---------- Provided information ----------

EMBL GEMs Zobellia galactanivorans DsiJT: Exchange and demand reactions
Organism: Zobellia galactanivorans DsiJT
157 reactions.

Boundary reactions, extracellular space, both ways: D-Glucose; H2O; 1,4-alpha-D-glucan; H+; Bicarbonate; 2-Phosphoglycolate; L-Leucine; 3-Methylbutanoic acid; 3-Oxoadipate; 4-Hydroxybenzaldehyde; 4-Hydroxybenzoate; L-Alanine; Chloride; 5-Dehydro-D-gluconate; Dextrin; L-Arabinose; L Arabinitol; Acetaldehyde; Acetate; Phosphate; Adenosine; Ammonium; L-Malate; D-Alanyl-D-alanine; L-Asparagine; L-Cysteine; D-Alanine; L-Glutamine; Glycine; Cys-Gly; Maltotriose; D Arabinose; Fe3+; L-Lysine; Arsenite; Arsenate; Potassium; L-Proline; Cellobiose; Methanol; Butanol; Butyrate (n-C4:0); Benzaldehyde; Benzoate; Calcium; Choline sulfate; Citrate; Magnesium; Mn2+; Co2+; Zinc; Succinate; Formate; Cold adapted KDO(2)-lipid (A); Oxalate; CO2; P-Cresol; Cytosine; Cu2+; O2; L-Glutamate; Cytidine; Diacetyl; Deoxyadenosine; Decanoate (n-C10:0); Deoxycytidine; Dihydroxyacetone; D-Serine; Deoxyuridine; D-Galacturonate; Ethanolamine; Ethanol; H2; Fe2+; L-Fucose; D-Galactose; D-Galactonate; D-Galactarate; Galactitol; Reduced glutathione; D-Gluconate; D-Glucuronate; Beta-1,3/1,4-glucan (Barley, n=6, Glc beta1->3,4 Glc); Beta-1,3/1,4-glucan (Barley, n=4, Glc beta1->3,4 Glc); D-Glyceraldehyde; Glycine betaine; Glycerol; 4-Amino-4-deoxy-L-arabinose modified core oligosaccharide lipid A (G. metallireducens, variant 1); 4-Amino-4-deoxy-L-arabinose modified core oligosaccharide lipid A (G. metallireducens, variant 2); Guanine; Hydrogen sulfide; 4-Hydroxyphenylacetate; Hypoxanthine; Hexanoate (n-C6:0); Taurine; Isobutyrate; L-Idonate; L-Isoleucine; Myo-Inositol; KDO(2)-lipid IV(A); Lactose; L-alanine-D-glutamate; KDO(2)-lipid (A); L-Lactate; Laminaribiose; Laminarin (n=30 repeat units, beta -1,3 glc); D-Malate; Maltoheptaose; Undecaprenyl diphosphate; Nitrous oxide; NMN; Nitrite; N Ribosylnicotinamide C11H15N2O5; Nitrate; Nitric oxide; Uridine; Undecaprenyl diphosphate galactose-rhamnose-mannose-abequose-acetyl; Octanoate (n-C8:0); Phenylacetic acid; Phthiocerol dimycocerosate A (Mtb); (R)-Pantothenate; Propionate (n-C3:0); L-Prolinylglycine; Pullulan (n=1200 repeat units, alpha-1,4 and alph-1,6 bounds); Pyruvate; Sulfate; Urate; L-Valine; Raffinose; Urea; D-Ribose; L-Rhamnose; D-Sorbitol; Sulfur; Sucrose; D-tartrate; L-tartrate; Thymidine; Trimethylamine; Trimethylamine N-oxide; Toluene; Trehalose; Thiosulfate; Undecaprenyl phosphate; Xylan (12 backbone units, 3 glcur side chain); Xylan (4 backbone units, 1 glcur side chain); Xylan (8 backbone units, 2 glcur side chain); Xylotriose; D-Xylose; Xylobiose.
Boundary reactions, extracellular space, both ways: L-Xylulose.
Boundary reactions, cytosol, leaves the system: P-Cresol; 4-Hydroxy-benzyl alcohol; 5'-deoxyribose; Heme O; Lipoate (protein bound); Siroheme.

----------

- _Problem to work on_
Reproduce the records above exactly, from the first line to the line that holds "157 reactions.", inclusive, and omit everything after it.

- _Exercise answer_
EMBL GEMs Zobellia galactanivorans DsiJT: Exchange and demand reactions
Organism: Zobellia galactanivorans DsiJT
157 reactions.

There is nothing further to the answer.